FIG. 8 is a detailed block diagram of the special MRS generator shown in FIG.

In Fig. 8, reference numeral 82 denotes a transfer gate, and reference numerals 84 to 88 denote inverters.

The operation of the apparatus shown in FIG. 8 will be described below.

When a special MRS field address bar signal (high) is input to the transfer gate 82, the second transfer gate 82 is turned off because the second control signal is disabled. Therefore, the address bar signal for the special MRS field can not pass through the transfer gate 82.

7 and 8, the normal MRS generator and the special MRS generator cause the normal MRS field address signal to be set to the normal mode by the first control signal and the special MRS field address signal to be blocked by the second control signal , And can be realized in various structures. There may also be various combinations of addresses input to each MRS generator.

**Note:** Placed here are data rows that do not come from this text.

Mercury (Hg+2) ABC transporter | ATP [cytosol] + H2O [cytosol] + Hg2+ [cytosol] → ADP [cytosol] + H+ [cytosol] + Hg2+ [extracellular space] + phosphate [cytosol] | several | - | HMPREF9598_RS07320 or HMPREF9598_RS09025 | -
Hydroxymethylpyrimidine transport via ABC | 4-Amino-5-hydroxymethyl-2-methylpyrimidine [extracellular space] + ATP [cytosol] + H2O [cytosol] → 4-Amino-5-hydroxymethyl-2-methylpyrimidine [cytosol] + ADP [cytosol] + H+ [cytosol] + phosphate [cytosol] | several | - | 765100.3.2023_26.peg or 765100.3.2024_29_28.peg or 765100.3.2024_29_28.peg | -
transport of D-Glucuronate Hesperetin 3 7-Diglucuronide | Hesperetin 3,7-Diglucuronide [extracellular space] → Hesperetin 3,7-Diglucuronide [cytosol] | several | - | 765100.3.1829_58.peg | -
transport of D-Glucuronate Hesperetin 3-O-Glucuronide 7-Sulfate | Hesperetin 3-O-Glucuronide 7-Sulfate [extracellular space] → Hesperetin 3-O-Glucuronide 7-Sulfate [cytosol] | several | - | 765100.3.1829_58.peg | -
beta-glucuronidase reaction product export Hesperetin 3-O-Sulfate | Hesperetin 3-O-Sulfate [cytosol] → Hesperetin 3-O-Sulfate [extracellular space] | several | - | - | -
transport of D-Glucuronate Hesperetin 7-O-Glucuronide 3-Sulfate | Hesperetin 7-O-Glucuronide 3-Sulfate [extracellular space] → Hesperetin 7-O-Glucuronide 3-Sulfate [cytosol] | several | - | 765100.3.1829_58.peg | -
beta-glucuronidase reaction product export Hesperetin 7-O-Sulfate | Hesperetin 7-O-Sulfate [cytosol] → Hesperetin 7-O-Sulfate [extracellular space] | several | - | - | -
beta-glucuronidase reaction product export Hesperetin | Hesperetin [cytosol] → Hesperetin [extracellular space] | several | - | - | -
Hypoxanthine Transport | Hypoxanthine [extracellular space] ⇌ Hypoxanthine [cytosol] | several | - | HMPREF9598_RS00380 | -
transport of D-Glucuronate ibuprofen acyl glucuronide | ibuprofen acyl glucuronide [extracellular space] → ibuprofen acyl glucuronide [cytosol] | several | - | 765100.3.1829_58.peg | -
beta-glucuronidase reaction product export ibuprofen-S | ibuprofen-S [cytosol] → ibuprofen-S [extracellular space] | several | - | - | -
L-isoleucine reversible transport via proton symport | H+ [extracellular space] + L-isoleucine [extracellular space] ⇌ H+ [cytosol] + L-isoleucine [cytosol] | several | - | HMPREF9598_RS08695 | -
Transport of L-Isoleucine  via Sodium Symport | L-isoleucine [extracellular space] + Sodium [extracellular space] → L-isoleucine [cytosol] + Sodium [cytosol] | several | - | 765100.3.497_27.peg | -
transport of D-Glucuronate Indomethacin Glucuronide | Indomethacin Glucuronide [extracellular space] → Indomethacin Glucuronide [cytosol] | several | - | 765100.3.1829_58.peg | -
beta-glucuronidase reaction product export Indomethacin | Indomethacin [cytosol] → Indomethacin [extracellular space] | several | - | - | -
Indole transport via proton symport, reversible | H+ [extracellular space] + Indole [extracellular space] ⇌ H+ [cytosol] + Indole [cytosol] | several | - | - | -
Transport of Inositol via Proton Symport | H+ [extracellular space] + myo-inositol [extracellular space] ⇌ H+ [cytosol] + myo-inositol [cytosol] | several | 2.6.1.42 | HMPREF9598_RS00455 | -
transport of D-Glucuronate Indanyl Glucuronide M1 | Indanyl Glucuronide M1 [extracellular space] → Indanyl Glucuronide M1 [cytosol] | several | - | 765100.3.1829_58.peg | -
beta-glucuronidase reaction product export Indinavir | Indinavir [cytosol] → Indinavir [extracellular space] | several | - | - | -
transport of D-Glucuronate Isosorbide 5-Mononitrate 2-Beta-D-Glucuronide | Isosorbide 5-Mononitrate 2-Beta-D-Glucuronide [extracellular space] → Isosorbide 5-Mononitrate 2-Beta-D-Glucuronide [cytosol] | several | - | 765100.3.1829_58.peg | -
beta-glucuronidase reaction product export Isosorbide 5-Mononitrate | Isosorbide 5-Mononitrate [cytosol] → Isosorbide 5-Mononitrate [extracellular space] | several | - | - | -
transport of D-Glucuronate Ketoprofen Glucuronide | Ketoprofen Glucuronide [extracellular space] → Ketoprofen Glucuronide [cytosol] | several | - | 765100.3.1829_58.peg | -
beta-glucuronidase reaction product export Ketoprofen (2-(3-Benzoylphenyl)Propionic Acid) | Ketoprofen (2-(3-Benzoylphenyl)Propionic Acid) [cytosol] → Ketoprofen (2-(3-Benzoylphenyl)Propionic Acid) [extracellular space] | several | - | - | -
Lactulose transport via proton symport | H+ [extracellular space] + Lactulose [extracellular space] ⇌ H+ [cytosol] + Lactulose [cytosol] | several | - | - | -
L-leucine reversible transport via proton symport | H+ [extracellular space] + L-leucine [extracellular space] ⇌ H+ [cytosol] + L-leucine [cytosol] | several | - | HMPREF9598_RS08695 | -
Transport of L-Leucine via Sodium Symport | L-leucine [extracellular space] + Sodium [extracellular space] → L-leucine [cytosol] + Sodium [cytosol] | several | - | 765100.3.497_27.peg | -
beta-glucuronidase reaction product export Losartan-E3174/ losartan-M6 | Losartan-E3174/ losartan-M6 [cytosol] → Losartan-E3174/ losartan-M6 [extracellular space] | several | - | - | -
transport of D-Glucuronate Losartan-N1-glucuronide | Losartan-N1-glucuronide [extracellular space] → Losartan-N1-glucuronide [cytosol] | several | - | 765100.3.1829_58.peg | -
transport of D-Glucuronate Losartan-M4 (glucuronide derivative) | Losartan-M4 (glucuronide derivative) [extracellular space] → Losartan-M4 (glucuronide derivative) [cytosol] | several | - | 765100.3.1829_58.peg | -
transport of D-Glucuronate Losartan-N2-glucuronide / Losartan-M7 | Losartan-N2-glucuronide / Losartan-M7 [extracellular space] → Losartan-N2-glucuronide / Losartan-M7 [cytosol] | several | - | 765100.3.1829_58.peg | -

As described above, according to the present invention, it is possible to solve the problem that the special MRS address must be applied at a low level when setting the normal MRS, so that the special MRS address does not affect the normal MRS regardless of the information.

Claims (4)

A PWCBR generator for inputting / CAS, / RAS and / WE signals to output a write enable CBR signal; An MRS enable signal for generating a first control signal for enabling the normal mode and a second control signal for disabling the special mode, receiving the signal output from the PWCBR generator, the normal MRS address signal, and the special MRS address signal, Signal generator; A normal MRS generator for setting the normal mode by controlling the normal MRS address signal by the first control signal; And And a special MRS generator in which the special MRS address signal is controlled by the second control signal so that the special mode is not set, thereby controlling the special mode. The apparatus of claim 1, wherein the MRS enable signal generator comprises: A first NAND gate for receiving a predetermined number of normal MRS address signals and performing logical AND; A NOR gate for receiving a special MRS address signal and performing a logical sum; A second NAND gate for performing an AND operation on a signal output from the first NAND gate, a signal obtained by inverting a signal output from the NOR gate, and a signal output from the PWCBR generator; A first inverter for inverting a signal output from the second NAND gate and outputting the first control signal; A third NAND gate for performing an AND operation on a signal output from the NOR gate, a signal obtained by inverting a signal output from the first NAND gate, and a signal output from the PWCBR generator; And And a second inverter for inverting a signal output from the third NAND gate to output the second control signal to control the special mode. The apparatus of claim 1, wherein the normal MRS generator comprises: A transfer gate which is controlled so that a signal input from the normal MRS address is passed by the first control signal; And a latch circuit for temporarily storing a signal output from said transfer gate and setting a normal mode, wherein said special mode is controlled. The apparatus of claim 1, wherein the special MRS generator comprises: And a transfer gate which is controlled so that a signal input from the special MRS address is intercepted by the second control signal to control the special mode.